Glossaire

température potentielle

L'étude du comportement des couches atmosphériquesstabilité , nuages , précipitations , évolution — à la verticale d'un site donné se fonde sur les résultats obtenus au-dessus de ce site grâce à l' observation en altitude ou à la prévision ; pour ce faire, elle s'appuie sur le profil vertical de température dans la troposphère afin d'apprécier les ascendances et les subsidences subies à l' échelle aérologique par une parcelle d' air (P) surplombant le site. Pareille parcelle, dans son mouvement vertical, se meut pratiquement comme un système adiabatique , c'est-à-dire n'échangeant pas de chaleur avec le milieu extérieur, du fait de la mauvaise conductibilité thermique de l'air : alors, si (P) ne contenait que de l' air sec , il existerait, démontre-t-on, une relation univoque entre sa pression atmosphérique p et sa température absolue T — égale à t + 273,15 kelvins , où t figure la température en degrés Celsius — , et c'est d'ailleurs cette relation qui explique qu'une parcelle s'élevant verticalement dans l' atmosphère s'y refroidit (quand croît l'altitude, sa pression diminue, donc, d'après la relation, sa température baisse) et que dans l'autre sens elle s'y réchauffe ; pour connaître complètement la relation entre p et T telle qu'appliquée à la parcelle (P), il suffit de désigner la température T 0 qui régnait (ou aurait pu régner) dans cette parcelle à un moment où sa pression était (ou aurait pu être) égale à une valeur fixée arbitraire p 0 . Ainsi, lorsqu'une parcelle d'air se meut verticalement, et sous l'hypothèse qu'elle ne contienne pas de vapeur d'eau , alors, chaque fois que sa pression repasse ou pourrait repasser par la valeur donnée p 0 , elle reprend ou reprendrait la même température T 0 kelvins (soit t 0 = T 0 - 273,15 degrés Celsius), qui devient ainsi un paramètre caractéristique de la parcelle. On choisit habituellement pour p 0 la valeur 1 000 hPa , toujours proche de la pression réduite au niveau de la mer ; dans ce cas, T 0 ou t 0 est le plus souvent notée par la lettre grecque θ ("thêta") et représente par définition la température potentielle de la parcelle (P) : c'est donc la température qu'acquerrait cette parcelle, après déperdition préalable de sa vapeur d'eau, chaque fois qu'elle aurait été ramenée verticalement au niveau de pression 1 000 hPa sans avoir échangé de chaleur avec le milieu extérieur.

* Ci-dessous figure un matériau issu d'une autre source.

Organism: Actinidia chinensis
Source: MapMan bin assignment (PLAZA 5.0)

Genes assigned to this bin (4):
Actinidia29561, Actinidia34772, Actinidia38911, Actinidia39860

MapMan bin: Protein biosynthesis > mRNA quality control > NGD No-Go Decay > DOM34-HBS1 aberrant mRNA detection complex > component DOM34/LML1
Identifier: 17.3.3.1.1
Parent terms: is a Protein biosynthesis > mRNA quality control > NGD No-Go Decay > DOM34-HBS1 aberrant mRNA detection complex
Pathway: Streptomycin biosynthesis - Yersinia aldovae
KEGG pathway yal00521
Organism: Yersinia aldovae (Prokaryotes > Bacteria > Enterobacteria > Yersinia)
Class: Metabolism > Biosynthesis of other secondary metabolites

Streptomycin is an aminocyclitol-aminoglycoside antibiotic produced by Streptomyces griseus. Streptomycin consists of aminocyclitol (streptidine), 6-deoxyhexose (streptose), and N-methyl-L-glucosamine moieties, which are formed by independent biosynthetic pathways. All of the moieties are derived from D-glucose. The streptidine moiety is synthesized via myo-inositol, which is then oxidized at C-1 and transaminated to give scyllo-inosamine. After phosphorylation, the compound is transamidinated by arginine. The same procedure is repeated at the C-3 position. The streptose moiety is made from D-glucose via a dTDP-glucose pathway. The exact biosynthetic route for the N-methyl-L-glucosamine moiety is unknown, though the biosynthetic gene cluster have been proposed.

dTDP-L-Rha biosynthesis, Glc-1P => dTDP-L-Rha (module M00793, partly present):
1) D-Glucose 1-phosphate => dTDP-glucose. dTTP + D-Glucose 1-phosphate <=> Diphosphate + dTDP-glucose (R02328, EC 2.7.7.24). Catalysed by glucose-1-phosphate thymidylyltransferase: rfbA (AT01_2297).
2) dTDP-glucose => dTDP-4-oxo-6-deoxy-D-glucose. dTDP-glucose <=> dTDP-4-oxo-6-deoxy-D-glucose + H2O (R06513, EC 4.2.1.46). Catalysed by dTDP-glucose 4,6-dehydratase: rfbB (AT01_2298).
3) dTDP-4-oxo-6-deoxy-D-glucose => dTDP-4-dehydro-beta-L-rhamnose. Reaction R06514. No gene of this genome is placed on this step.
4) dTDP-4-dehydro-beta-L-rhamnose => dTDP-L-rhamnose. Reaction R02777. No gene of this genome is placed on this step.

Further reactions:
  D-Glucose 1-phosphate <=> D-Glucose 6-phosphate (R08639, EC 5.4.2.2). Catalysed by phosphoglucomutase: pgm (AT01_3780).
  1D-myo-Inositol 3-phosphate => myo-Inositol. 1D-myo-Inositol 3-phosphate + H2O <=> myo-Inositol + Orthophosphate (R01187, EC 3.1.3.25). Catalysed by myo-inositol-1(or 4)-monophosphatase: suhB (AT01_3526).
  myo-Inositol => 2,4,6/3,5-Pentahydroxycyclohexanone. myo-Inositol + NAD+ <=> 2,4,6/3,5-Pentahydroxycyclohexanone + NADH + H+ (R01183, EC 1.1.1.18). Catalysed by myo-inositol 2-dehydrogenase / D-chiro-inositol 1-dehydrogenase: AT01_2642.
  D-Glucose => D-Glucose 6-phosphate. ATP + D-Glucose <=> ADP + D-Glucose 6-phosphate (R00299, EC 2.7.1.2). Catalysed by glucokinase: glk (AT01_3662).

Compounds on the map:
D-Glucose; D-Glucose 6-phosphate; D-Glucose 1-phosphate; myo-Inositol; Streptomycin; dTDP-4-dehydro-beta-L-rhamnose; 2,4,6/3,5-Pentahydroxycyclohexanone; dTDP-glucose; Streptidine 6-phosphate; Streptomycin 6-phosphate; 1-Amino-1-deoxy-scyllo-inositol; Dihydrostreptomycin 6-phosphate; 1-Amino-1-deoxy-scyllo-inositol 4-phosphate; 1-Guanidino-1-deoxy-scyllo-inositol 4-phosphate; 1D-1-Guanidino-3-amino-1,3-dideoxy-scyllo-inositol; dTDP-L-rhamnose; dTDP-L-dihydrostreptose; 1D-myo-Inositol 3-phosphate; 1-Guanidino-1-deoxy-scyllo-inositol; 1D-1-Guanidino-1-deoxy-3-dehydro-scyllo-inositol; O-(1->4)-alpha-L-Dihydrostreptosyl-streptidine 6-phosphate; NDP-N-methyl-L-glucosamine; N1-Amidinostreptamine 6-phosphate; dTDP-4-oxo-6-deoxy-D-glucose

Drugs:
  Streptomycin (INN)

Related pathways:
  Polyketide sugar unit biosynthesis
Pathway: Benzoate degradation - Ralstonia insidiosa
KEGG pathway rin00362
Organism: Ralstonia insidiosa (Prokaryotes > Bacteria > Betaproteobacteria > Ralstonia)
Class: Metabolism > Xenobiotics biodegradation and metabolism

Catechol ortho-cleavage, catechol => 3-oxoadipate (module M00568, complete in this genome):
1. Catechol => cis,cis-Muconate. Catechol + Oxygen <=> cis,cis-Muconate (R00817, EC 1.13.11.1). Catalysed by catechol 1,2-dioxygenase: catA (ACS15_1758).
2. cis,cis-Muconate <=> (S)-5-Oxo-2,5-dihydrofuran-2-acetate (R06989, EC 5.5.1.1). Catalysed by muconate cycloisomerase: ACS15_1760.
3. (S)-5-Oxo-2,5-dihydrofuran-2-acetate <=> 2-Oxo-2,3-dihydrofuran-5-acetate (R06990, EC 5.3.3.4). Catalysed by muconolactone D-isomerase: catC (ACS15_1759).
4. 2-Oxo-2,3-dihydrofuran-5-acetate => 3-Oxoadipate. 2-Oxo-2,3-dihydrofuran-5-acetate + H2O <=> 3-Oxoadipate (R02991, EC 3.1.1.24). Catalysed by 3-oxoadipate enol-lactonase: ACS15_0221, pcaD (ACS15_0918), ACS15_4879.

Further reactions:
- Cyclohexane-1-carboxylate => trans-4-Hydroxycyclohexanecarboxylate. Cyclohexane-1-carboxylate + 2 Reduced ferredoxin + Oxygen + 2 H+ <=> trans-4-Hydroxycyclohexanecarboxylate + 2 Oxidized ferredoxin + H2O (R13327, EC 1.14.15.40). Catalysed by ferredoxin, 2Fe-2S: fdx (ACS15_2375).
- 2-Hydroxy-2,4-pentadienoate => 4-Hydroxy-2-oxopentanoate. 2-Hydroxy-2,4-pentadienoate + H2O <=> 4-Hydroxy-2-oxopentanoate (R02601, EC 4.2.1.80). Catalysed by 2-keto-4-pentenoate hydratase: amnF (ACS15_4685); 2-oxopent-4-enoate/cis-2-oxohex-4-enoate hydratase: dmpE (ACS15_4354).
- 4-Hydroxy-2-oxopentanoate => Acetaldehyde + Pyruvate. Acetaldehyde + Pyruvate <=> 4-Hydroxy-2-oxopentanoate (R00750, EC 4.1.3.39). Catalysed by 4-hydroxy 2-oxovalerate aldolase: ACS15_4683; 4-hydroxy-2-oxovalerate/4-hydroxy-2-oxohexanoate aldolase: ACS15_4356.
- Acetaldehyde <=> Acetyl-CoA. Acetaldehyde + CoA + NAD+ <=> Acetyl-CoA + NADH + H+ (R00228, EC 1.2.1.10). Catalysed by acetaldehyde dehydrogenase: ACS15_4684; acetaldehyde/propanal dehydrogenase: ACS15_4355.
- 2-Hydroxymuconate semialdehyde => 2-Hydroxymuconate. 2-Hydroxymuconate semialdehyde + NAD+ + H2O <=> 2-Hydroxymuconate + NADH + H+ (R02762, EC 1.2.1.85). Catalysed by aminomuconate-semialdehyde/2-hydroxymuconate-6-semialdehyde dehydrogenase: ACS15_4686.
- 2-Hydroxymuconate <=> gamma-Oxalocrotonate (R03966, EC 5.3.2.6). Catalysed by 4-oxalocrotonate tautomerase: dmpI (ACS15_2552), ACS15_5397.
- gamma-Oxalocrotonate => 2-Hydroxy-2,4-pentadienoate. gamma-Oxalocrotonate <=> 2-Hydroxy-2,4-pentadienoate + CO2 (R02602, EC 4.1.1.77). Catalysed by 2-oxo-3-hexenedioate decarboxylase: amnE (ACS15_4682).
- 3-Oxoadipate => 3-Oxoadipyl-CoA. Succinyl-CoA + 3-Oxoadipate <=> Succinate + 3-Oxoadipyl-CoA (R02990, EC 2.8.3.6). Catalysed by 3-oxoadipate CoA-transferase, alpha subunit: pcaI (ACS15_0914); 3-oxoadipate CoA-transferase, beta subunit: ACS15_0915.
- 3-Oxoadipyl-CoA => Succinyl-CoA + Acetyl-CoA. Succinyl-CoA + Acetyl-CoA <=> CoA + 3-Oxoadipyl-CoA (R00829, EC 2.3.1.16, 2.3.1.174). Catalysed by acetyl-CoA acyltransferase: ACS15_0471, ACS15_1344, ACS15_1672, ACS15_4372, ACS15_4378; 3-oxoadipyl-CoA thiolase: pcaF (ACS15_0916).
- 3,4-Dihydroxybenzoate => 3-Carboxy-cis,cis-muconate. 3,4-Dihydroxybenzoate + Oxygen <=> 3-Carboxy-cis,cis-muconate (R01631, EC 1.13.11.3). Catalysed by protocatechuate 3,4-dioxygenase, alpha subunit: pcaG (ACS15_1846); protocatechuate 3,4-dioxygenase, beta subunit: pcaH (ACS15_1847).
- 3-Carboxy-cis,cis-muconate => 2-Carboxy-2,5-dihydro-5-oxofuran-2-acetate. 2-Carboxy-2,5-dihydro-5-oxofuran-2-acetate <=> 3-Carboxy-cis,cis-muconate (R03307, EC 5.5.1.2). Catalysed by 3-carboxy-cis,cis-muconate cycloisomerase: pcaB (ACS15_0917).
- 2-Carboxy-2,5-dihydro-5-oxofuran-2-acetate <=> 2-Oxo-2,3-dihydrofuran-5-acetate. 2-Carboxy-2,5-dihydro-5-oxofuran-2-acetate <=> 2-Oxo-2,3-dihydrofuran-5-acetate + CO2 (R03470, EC 4.1.1.44). Catalysed by 4-carboxymuconolactone decarboxylase: pcaC (ACS15_0919), ACS15_1395, ACS15_5625.
- Parapyruvate => Pyruvate. Parapyruvate <=> 2 Pyruvate (R00008, EC 4.1.3.17). Catalysed by 4-hydroxy-4-methyl-2-oxoglutarate aldolase: ACS15_0696.
- 4-Hydroxybenzoate <=> 3,4-Dihydroxybenzoate. 4-Hydroxybenzoate + Oxygen + NADPH + H+ <=> 3,4-Dihydroxybenzoate + NADP+ + H2O (R01298, EC 1.14.13.2). Catalysed by p-hydroxybenzoate 3-monooxygenase: pobA (ACS15_0926).
- 4-Hydroxybenzoyl-CoA => 4-Hydroxybenzoate. 4-Hydroxybenzoyl-CoA + H2O <=> 4-Hydroxybenzoate + CoA (R01301, EC 3.1.2.23). Catalysed by 4-hydroxybenzoyl-CoA thioesterase: ACS15_5525.
- Pimeloyl-CoA => 6-Carboxyhex-2-enoyl-CoA. Pimeloyl-CoA + NAD+ <=> 6-Carboxyhex-2-enoyl-CoA + NADH + H+ (R05311, EC 1.3.1.62). Catalysed by pimeloyl-CoA dehydrogenase large subunit: ACS15_1119; pimeloyl-CoA dehydrogenase small subunit: ACS15_1120.
- 3-Hydroxypimeloyl-CoA => 3-Oxopimeloyl-CoA. 3-Hydroxypimeloyl-CoA + NAD+ <=> 3-Oxopimeloyl-CoA + NADH + H+ (R05305, EC 1.1.1.35). Catalysed by 3-hydroxyacyl-CoA dehydrogenase / enoyl-CoA hydratase / 3-hydroxybutyryl-CoA epimerase: ACS15_5402; 3-hydroxyacyl-CoA dehydrogenase: ACS15_0470, ACS15_1670.
- 3-Oxopimeloyl-CoA => Glutaryl-CoA. 3-Oxopimeloyl-CoA + CoA <=> Glutaryl-CoA + Acetyl-CoA (R05586, EC 2.3.1.16). Catalysed by acetyl-CoA acyltransferase: ACS15_0471, ACS15_1344, ACS15_1672, ACS15_4372, ACS15_4378.
- Glutaryl-CoA => Crotonoyl-CoA. Glutaryl-CoA + Electron-transferring flavoprotein <=> Crotonoyl-CoA + Reduced electron-transferring flavoprotein + CO2 (R02488, EC 1.3.8.6). Catalysed by glutaryl-CoA dehydrogenase: ACS15_0858.
- Crotonoyl-CoA => (S)-3-Hydroxybutanoyl-CoA. (S)-3-Hydroxybutanoyl-CoA <=> Crotonoyl-CoA + H2O (R03026, EC 4.2.1.17). Catalysed by enoyl-CoA hydratase: ACS15_3179; 3-hydroxyacyl-CoA dehydrogenase / enoyl-CoA hydratase / 3-hydroxybutyryl-CoA epimerase: ACS15_5402.
- (S)-3-Hydroxybutanoyl-CoA => Acetoacetyl-CoA. (S)-3-Hydroxybutanoyl-CoA + NADP+ <=> Acetoacetyl-CoA + NADPH + H+ (R01976, EC 1.1.1.157). Catalysed by 3-hydroxybutyryl-CoA dehydrogenase: ACS15_0148, ACS15_1152.
- Acetoacetyl-CoA => Acetyl-CoA. 2 Acetyl-CoA <=> CoA + Acetoacetyl-CoA (R00238, EC 2.3.1.16, 2.3.1.9). Catalysed by acetyl-CoA C-acetyltransferase: ACS15_0195, ACS15_0550, ACS15_1570, bktB (ACS15_1577), thlA (ACS15_4792), ACS15_5401; acetyl-CoA acyltransferase: ACS15_0471, ACS15_1344, ACS15_1672, ACS15_4372, ACS15_4378.
- 2-Pyrone-4,6-dicarboxylate => (1E)-4-Oxobut-1-ene-1,2,4-tricarboxylate. 2-Pyrone-4,6-dicarboxylate + H2O <=> (1E)-4-Oxobut-1-ene-1,2,4-tricarboxylate (R04277, EC 3.1.1.57). Catalysed by 2-pyrone-4,6-dicarboxylate lactonase: ACS15_1397.
- 4-Carboxy-4-hydroxy-2-oxoadipate <=> Oxaloacetate + Pyruvate (R00350, EC 4.1.3.17). Catalysed by 4-hydroxy-4-methyl-2-oxoglutarate aldolase: ACS15_0696.
- Benzoate => (1R,6S)-1,6-Dihydroxycyclohexa-2,4-diene-1-carboxylate. Benzoate + NADH + H+ + Oxygen <=> (1R,6S)-1,6-Dihydroxycyclohexa-2,4-diene-1-carboxylate + NAD+ (R05621, EC 1.14.12.10). Catalysed by benzoate/toluate 1,2-dioxygenase subunit alpha: ACS15_1757; benzoate/toluate 1,2-dioxygenase subunit beta: benB (ACS15_1756); benzoate/toluate 1,2-dioxygenase reductase component: ACS15_1755.
- (1R,6S)-1,6-Dihydroxycyclohexa-2,4-diene-1-carboxylate => Catechol. (1R,6S)-1,6-Dihydroxycyclohexa-2,4-diene-1-carboxylate + NAD+ <=> Catechol + NADH + CO2 + H+ (R00813, EC 1.3.1.25). Catalysed by dihydroxycyclohexadiene carboxylate dehydrogenase: ACS15_1754.
- Benzoate => (1R,6S)-1,6-Dihydroxycyclohexa-2,4-diene-1-carboxylate. Benzoate + NADPH + H+ + Oxygen <=> (1R,6S)-1,6-Dihydroxycyclohexa-2,4-diene-1-carboxylate + NADP+ (R05622, EC 1.14.12.10). Catalysed by benzoate/toluate 1,2-dioxygenase subunit alpha: ACS15_1757; benzoate/toluate 1,2-dioxygenase subunit beta: benB; benzoate/toluate 1,2-dioxygenase reductase component: ACS15_1755.

Modules complete in this genome:
- Benzoate degradation, benzoate => catechol / methylbenzoate => methylcatechol (M00551)
- Catechol ortho-cleavage, catechol => 3-oxoadipate (M00568)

Dans les cas réels, de la vapeur d'eau se mêle toujours à l'air sec d'une parcelle (P) même non saturée , en une proportion qui peut être précisée, entre autres, par un nombre sans dimension, son rapport de mélange r , caractéristique de (P) ; or, on peut démontrer (voir l'article adiabatique , niveau d'explication initié ) que la température à laquelle se trouverait la parcelle d' air humide (P), une fois ramenée à 1 000 hPa par transformation adiabatique , est quasiment indépendante de r et égale à la température potentielle de (P), à condition que r soit suffisamment petit, ce qui est toujours le cas en pratique, même pour un air très proche de la saturation : la température potentielle θ est donc bien, pour toute parcelle d'air donnée (P), une grandeur conservative , tant que ne s'est pas déclenché de condensation dans (P). Si l'on repère ou si l'on trace sur un émagramme la courbe adiabatique (L) passant par le point de coordonnées T et p qui figure un état de (P), alors θ est l'abscisse du point d'intersection de cette courbe avec l'axe isobare d'ordonnée 1 000 hPa, et dans tous ses déplacements verticaux la parcelle (P) sera représentée par un point M de (L) jusqu'à ce que ce point rencontre le point de condensation P, situé à l'intersection de (L) et de celle des courbes de rapport de mélange de saturation constant r w qui correspond à la valeur r w = r : au-delà, M "emprunte" le chemin de l'adiabatique saturée (L') passant par P, laquelle coupe l'axe p = 1 000 hPa en un point d'abscisse θ' w ou " thêta prime w ". La température θ' w est, de façon analogue à θ, une grandeur conservative de la parcelle (P), mais après saturation, et c'est l'étude conjointe des valeurs de θ et θ' w qui permet de préciser le comportement des couches atmosphériques.